Lack of Shorting in Indian Markets Causes Market Distortions: Zerodha CEO Nithin
The Indian stock market has been a subject of interest and controversy in recent times. With the rise of online trading platforms, more and more individuals are getting involved in the market. However, despite the growth, there are still several issues that plague the market. One of the most significant concerns is the lack of shorting in Indian markets, a problem that Zerodha CEO Nithin Kamath recently highlighted.
In a recent tweet, Kamath stated that the lack of a simpler way to short stocks in India is causing market distortions. He emphasized that borrowing stock to short is a difficult and offline process, and the only other option is to use futures and options, which are limited to only 224 stocks. This means that investors are unable to short a vast majority of problematic stocks, leading to distorted market prices.
Shorting is a trading strategy where an investor sells a stock they do not own, with the expectation of buying it back later at a lower price to make a profit. This strategy is used to profit from declining markets or to hedge against potential losses. In a normal market, shorting would help to correct market prices by providing a balance to the buying pressure. However, in India, the lack of shorting is causing prices to stay distorted.

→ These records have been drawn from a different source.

Organism: Homo sapiens
Source: Enrichr library PheWeb 2019
Set type: genes mapped to variants associated with a trait
Resource: http://pheweb.sph.umich.edu/

Genes (33):
- GLIS1 (GLIS family zinc finger 1)
- NINJ2 (ninjurin 2)
- DNAH5 (dynein axonemal heavy chain 5)
- ST13 (ST13 Hsp70 interacting protein)
- CD180 (CD180 molecule)
- FASTKD2 (FASTK mitochondrial RNA regulator 2)
- OTC (ornithine transcarbamylase)
- MERTK (MER proto-oncogene, tyrosine kinase)
- RAB31 (RAB31, member RAS oncogene family)
- NCAM2 (neural cell adhesion molecule 2)
- CDKAL1 (CDKAL1 threonylcarbamoyladenosine tRNA methylthiotransferase)
- HIPK2 (homeodomain interacting protein kinase 2)
- SLITRK6 (SLIT and NTRK like family member 6)
- VPS53 (VPS53 subunit of GARP complex)
- TCF7L2 (transcription factor 7 like 2)
- ADAM23 (ADAM metallopeptidase domain 23)
- SLC4A3 (solute carrier family 4 member 3)
- HACE1 (HECT domain and ankyrin repeat containing E3 ubiquitin protein ligase 1)
- FRMD4B (FERM domain containing 4B)
- AEBP2 (AE binding protein 2)
- ZNF536 (zinc finger protein 536)
- CCDC73 (coiled-coil domain containing 73)
- XPNPEP3 (X-prolyl aminopeptidase 3)
- JMY (junction mediating and regulatory protein, p53 cofactor)
- TSPAN7 (tetraspanin 7)
- GYPA (glycophorin A (MNS blood group))
- GYPB (glycophorin B (MNS blood group))
- HLA-DRA (major histocompatibility complex, class II, DR alpha)
- ANK2 (ankyrin 2)
- FTO (FTO alpha-ketoglutarate dependent dioxygenase)
- MTRNR2L13 (MT-RNR2 like 13 (pseudogene))
- HS6ST3 (heparan sulfate 6-O-sulfotransferase 3)
- GCA (grancalcin)

Gene list: Type 2 diabetes
Factor: MCM7 (minichromosome maintenance complex component 7) (part 3 of 5)
Species: Homo sapiens
Database: GTRD 20.06
Method: at least one ChIP-seq meta-cluster of the factor in the promoter, -1000 to +100 bp from the transcription start site

Bound genes, continued:
ENSG00000260274, ENSG00000260281, ENSG00000260338, ENSG00000260340, ENSG00000260347, ENSG00000260382, ENSG00000260441, ENSG00000260469, ENSG00000260475, ENSG00000260493, ENSG00000260565, ENSG00000260572, ENSG00000260608, ENSG00000260624, ENSG00000260657, ENSG00000260702, ENSG00000260726, ENSG00000260742, ENSG00000260746, ENSG00000260774, ENSG00000260776, ENSG00000260778, ENSG00000260806, ENSG00000260905, ENSG00000260909,
ENSG00000260924, ENSG00000260992, ENSG00000261067, ENSG00000261071, ENSG00000261092, ENSG00000261239, ENSG00000261242, ENSG00000261245, ENSG00000261303, ENSG00000261416, ENSG00000261420, ENSG00000261423, ENSG00000261424, ENSG00000261427, ENSG00000261431, ENSG00000261442, ENSG00000261472, ENSG00000261575, ENSG00000261582, ENSG00000261588, ENSG00000261606, ENSG00000261672, ENSG00000261680, ENSG00000261691, ENSG00000261723,
ENSG00000261725, ENSG00000261832, ENSG00000261863, ENSG00000261864, ENSG00000261886, ENSG00000262008, ENSG00000262031, ENSG00000262133, ENSG00000262248, ENSG00000262316, ENSG00000262408, ENSG00000262434, ENSG00000262481, ENSG00000262633, ENSG00000262651, ENSG00000262678, ENSG00000262691, ENSG00000262879, ENSG00000262880, ENSG00000262950, ENSG00000262962, ENSG00000263020, ENSG00000263082, ENSG00000263126, ENSG00000263293,
ENSG00000263585, ENSG00000263781, ENSG00000263809, ENSG00000263862, ENSG00000263873, ENSG00000263884, ENSG00000264116, ENSG00000264138, ENSG00000264216, ENSG00000264324, ENSG00000264388, ENSG00000264431, ENSG00000264527, ENSG00000264545, ENSG00000264589, ENSG00000264697, ENSG00000264860, ENSG00000264920, ENSG00000264971, ENSG00000265028, ENSG00000265125, ENSG00000265179, ENSG00000265262, ENSG00000265316, ENSG00000265342,
ENSG00000265453, ENSG00000265743, ENSG00000265794, ENSG00000266009, ENSG00000266050, ENSG00000266101, ENSG00000266120, ENSG00000266184, ENSG00000266190, ENSG00000266473, ENSG00000266501, ENSG00000266535, ENSG00000266824, ENSG00000266891, ENSG00000266904, ENSG00000266905, ENSG00000266913, ENSG00000266978, ENSG00000266989, ENSG00000267082, ENSG00000267084, ENSG00000267110, ENSG00000267113, ENSG00000267125, ENSG00000267144,
ENSG00000267147, ENSG00000267166, ENSG00000267194, ENSG00000267199, ENSG00000267209, ENSG00000267228, ENSG00000267278, ENSG00000267280, ENSG00000267375, ENSG00000267395, ENSG00000267408, ENSG00000267416, ENSG00000267422, ENSG00000267432, ENSG00000267477, ENSG00000267506, ENSG00000267518, ENSG00000267623, ENSG00000267628, ENSG00000267656, ENSG00000267661, ENSG00000267678, ENSG00000267691, ENSG00000267737, ENSG00000267750,
ENSG00000267760, ENSG00000267764, ENSG00000267765, ENSG00000267775, ENSG00000267779, ENSG00000267786, ENSG00000267852, ENSG00000267858, ENSG00000267952, ENSG00000267990, ENSG00000268067, ENSG00000268149, ENSG00000268153, ENSG00000268205, ENSG00000268295, ENSG00000268326, ENSG00000268357, ENSG00000268400, ENSG00000268434, ENSG00000268518, ENSG00000268564, ENSG00000268758, ENSG00000268784, ENSG00000268823, ENSG00000268938,
ENSG00000268997, ENSG00000269025, ENSG00000269130, ENSG00000269139, ENSG00000269354, ENSG00000269388, ENSG00000269495, ENSG00000269516, ENSG00000269533, ENSG00000269540, ENSG00000269549, ENSG00000269552, ENSG00000269590, ENSG00000269622, ENSG00000269646, ENSG00000269667, ENSG00000269741, ENSG00000269859, ENSG00000269921, ENSG00000269961, ENSG00000269968, ENSG00000269998, ENSG00000270024, ENSG00000270136, ENSG00000270149,
ENSG00000270177, ENSG00000270204, ENSG00000270209, ENSG00000270273, ENSG00000270299, ENSG00000270308, ENSG00000270313, ENSG00000270393, ENSG00000270411, ENSG00000270494, ENSG00000270495, ENSG00000270516, ENSG00000270562, ENSG00000270575, ENSG00000270578, ENSG00000270598, ENSG00000270604, ENSG00000270605, ENSG00000270673, ENSG00000270708, ENSG00000270761, ENSG00000270775, ENSG00000270799, ENSG00000270811, ENSG00000270842,
ENSG00000271040, ENSG00000271086, ENSG00000271099, ENSG00000271113, ENSG00000271138, ENSG00000271159, ENSG00000271267, ENSG00000271332, ENSG00000271355, ENSG00000271362, ENSG00000271380, ENSG00000271404, ENSG00000271414, ENSG00000271482, ENSG00000271484, ENSG00000271525, ENSG00000271609, ENSG00000271810, ENSG00000271853, ENSG00000271855, ENSG00000271888, ENSG00000271918, ENSG00000272053, ENSG00000272057, ENSG00000272081,
ENSG00000272086, ENSG00000272146, ENSG00000272154, ENSG00000272162, ENSG00000272172, ENSG00000272180, ENSG00000272195, ENSG00000272282, ENSG00000272442, ENSG00000272446, ENSG00000272502, ENSG00000272523, ENSG00000272562, ENSG00000272694, ENSG00000272734, ENSG00000272762, ENSG00000272772, ENSG00000272888, ENSG00000272896, ENSG00000272916, ENSG00000272921, ENSG00000272927, ENSG00000272931, ENSG00000272933, ENSG00000272980,
ENSG00000273004, ENSG00000273049, ENSG00000273084, ENSG00000273106, ENSG00000273129, ENSG00000273154, ENSG00000273189, ENSG00000273217, ENSG00000273249, ENSG00000273269, ENSG00000273291, ENSG00000273345, ENSG00000273472, ENSG00000273485, ENSG00000273618, ENSG00000273674, ENSG00000273724, ENSG00000273734, ENSG00000273851, ENSG00000274293, ENSG00000274310, ENSG00000274381, ENSG00000274468, ENSG00000274481, ENSG00000274594,
ENSG00000274819, ENSG00000274832, ENSG00000274884, ENSG00000274915, ENSG00000274934, ENSG00000275038, ENSG00000275054, ENSG00000275084, ENSG00000275130, ENSG00000275157, ENSG00000275234, ENSG00000275294, ENSG00000275372, ENSG00000275387, ENSG00000275414, ENSG00000275480, ENSG00000275625, ENSG00000275646, ENSG00000275674, ENSG00000275725, ENSG00000275929, ENSG00000275939, ENSG00000275944, ENSG00000275945, ENSG00000275958,
ENSG00000276019, ENSG00000276048, ENSG00000276087, ENSG00000276206, ENSG00000276397, ENSG00000276412, ENSG00000276427, ENSG00000276460, ENSG00000276556, ENSG00000276609, ENSG00000276627, ENSG00000276680, ENSG00000276771, ENSG00000276919, ENSG00000276991, ENSG00000277099, ENSG00000277188, ENSG00000277413, ENSG00000277427, ENSG00000277479, ENSG00000277496, ENSG00000277500, ENSG00000277509, ENSG00000277511, ENSG00000277524,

Kamath’s concern is not unfounded. The Indian market has seen several instances of price distortions in recent times. For example, in 2020, the stock price of a particular company skyrocketed to Rs. 700, despite having no significant earnings or revenue growth. This was largely due to speculation and short covering, where investors who had shorted the stock bought it back to cover their losses, driving up the price. Similarly, in 2019, the stock price of another company fell sharply despite having a strong earnings report, due to a lack of shorting.
The lack of shorting in Indian markets is attributed to several factors. One of the main reasons is the difficulty in borrowing stock to short. In India, the process of borrowing stock is complex and time-consuming, involving multiple intermediaries and paperwork. This makes it difficult for investors to short stocks, leading to a lack of liquidity and distorted prices.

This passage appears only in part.